** YOUR GOAL **
Spot each line in the data below containing "tissue" and copy it.

** INFORMATION **

# GTF2I (general transcription factor IIi)

Organism: Homo sapiens
Source: ChEA3 tissue library, circulatory
Content: genes co-expressed with the factor in samples of this tissue

Co-expressed genes (300):
CTNND1, JCAD, USP48, PRICKLE1, ATXN7L3B, HIP1, F11R, HMG20A, TCF12, ZNF521, PRCP, SMARCC2, PECAM1, NYNRIN, SHE, CTBP2, CCDC121, RHOBTB1, CALCRL, SHROOM4, KLHL13, ZNF608, WWTR1, NHSL2, KDM3B,
ARHGAP31, EXOC6, CTDSP2, FNBP1L, LRRC37A17P, MTUS1, CAVIN2, SMARCC1, LPCAT2, RALGAPA2, CTTNBP2NL, ERG, CD109, BTBD7, AR, F2R, IPO9, GTF2IP4, CDC42BPA, SH3D19, ZNF711, CHD3, SLC35E2B, FRMD4B, SPTLC2,
FLI1, ADGRG6, KLHL4, NCOA4, WDR82, NUMA1, ZNF664, YTHDC2, BMP6, MMRN1, FGD5, PALMD, BMX, PCDHGB7, CHD4, PLD1, FAM78A, ADD1, WASF2, CLEC14A, SPECC1L, WWC3, MYRIP, SPOP, ZNF609,
ALDH1A2, RPS6KA2, TMCC3, LRIG3, MECOM, PIK3C2B, FAM124B, TEAD2, MTMR12, EMCN, NID1, ARRB1, MANSC1, PBRM1, LIMS1, NSD1, EFEMP1, SP1, NXN, BFSP1, SEPTIN2, PPP1R3B, PDPR, TSPAN18, EIF3L,
PURG, CDC50A, TBC1D5, MYO6, PBX2, PRKCH, ST6GAL1, CEP68, RBMX, ZMYM3, KIAA1671, MAML3, DOCK1, USP44, ST6GALNAC3, ZFTA, UBE2R2, ITPR2, TAL1, USP51, TIA1, LTA4H, CYRIA, CTCF, TSPAN6,
SWAP70, EPAS1, PTPRB, IPO8, ELK3, CAPRIN1, GASK1B, LUZP1, BLMH, SNX19P3, CCNJ, CYYR1, GTF3C4, RPS6KA3, MAPK14, TXNDC5, CD93, VWFP1, DCAF7, ADAMTS7P1, IPO11, PRXL2A, MED12, NPR1, TIE1,
TRAF7, RFX5, CADPS2, WDR11, HAUS4, EFNB2, STAT5B, ITPRID2, DAPK1, ZKSCAN1, BMPR2, PROCR, EIF4BP7, MSL1, ST13, ANP32A, HTR1B, FOXO1, SOX4, ALDH1A1, VGLL4, HOXA9, THSD7A, LDB2, TEK,
MEX3A, UNC13B, HOXA11, ZNF496, GALNT1, BMP4, SNX19P2, SNCA, CGNL1, AP2B1, TP53INP1, PHKB, SNCAIP, PLEKHA8, GPR161, ERMP1, JADE3, PUM1, VEZF1, ZBTB26, ADAMTS18, ART4, FGD6, L3MBTL3, FBXL7,
MARCHF8, MAGED2, RABGAP1, MARF1, MMRN2, KDM1A, G3BP2, PHF6, CSDE1, PLCG1, BRD3, STK24P1, PCGF3, MID2, CPT1A, AGO1, KCTD12, SKAP2, SHROOM2, CAMSAP2, STOM, FLT4, LEPR, CLCN3, RHOJ,
TMEM123, EPHB4, MYO5C, HHEX, HOXA2, BEND7, C1orf115, RGS3, LRRC37A16P, MDFI, KDM2A, TLE1P1, TSPAN5, RAB15, PPP1CC, TVP23C-CDRT4, ERAP1, MAML1, MTA3, SLC25A52, GIMAP8, HLA-K, MAT2B, DOCK9, NRG3,
ECSCR, THSD1, USP22, RGS12, NLGN4Y, MDK, RPL5P30, SNAP23, USP31, INPP5D, TIPE1, MAP3K3, HOXA10, LRRC4, LAMA4, EIF3F, VWF, SRRM3, KIF26A, GARRE1, ZNF618, RBMS2, LRRC8C, GPR146, DYNC1I2,
RP11-680G24.4, CASP10, CNRIP1, SRPK2, MAPRE2, ARAP3, ZBED3, VEZT, CNOT1, CHST15, RBFOX2, UBN1, SERPINH1P1, CASP6, EIF3E, PPP1R16B, LDB1, TMOD3, DDX6, MTMR10, TBC1D16, SPTAN1, NR2F2, FAR2, TJP1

** YOUR RESPONSE **
Source: ChEA3 tissue library, circulatory
Content: genes co-expressed with the factor in samples of this tissue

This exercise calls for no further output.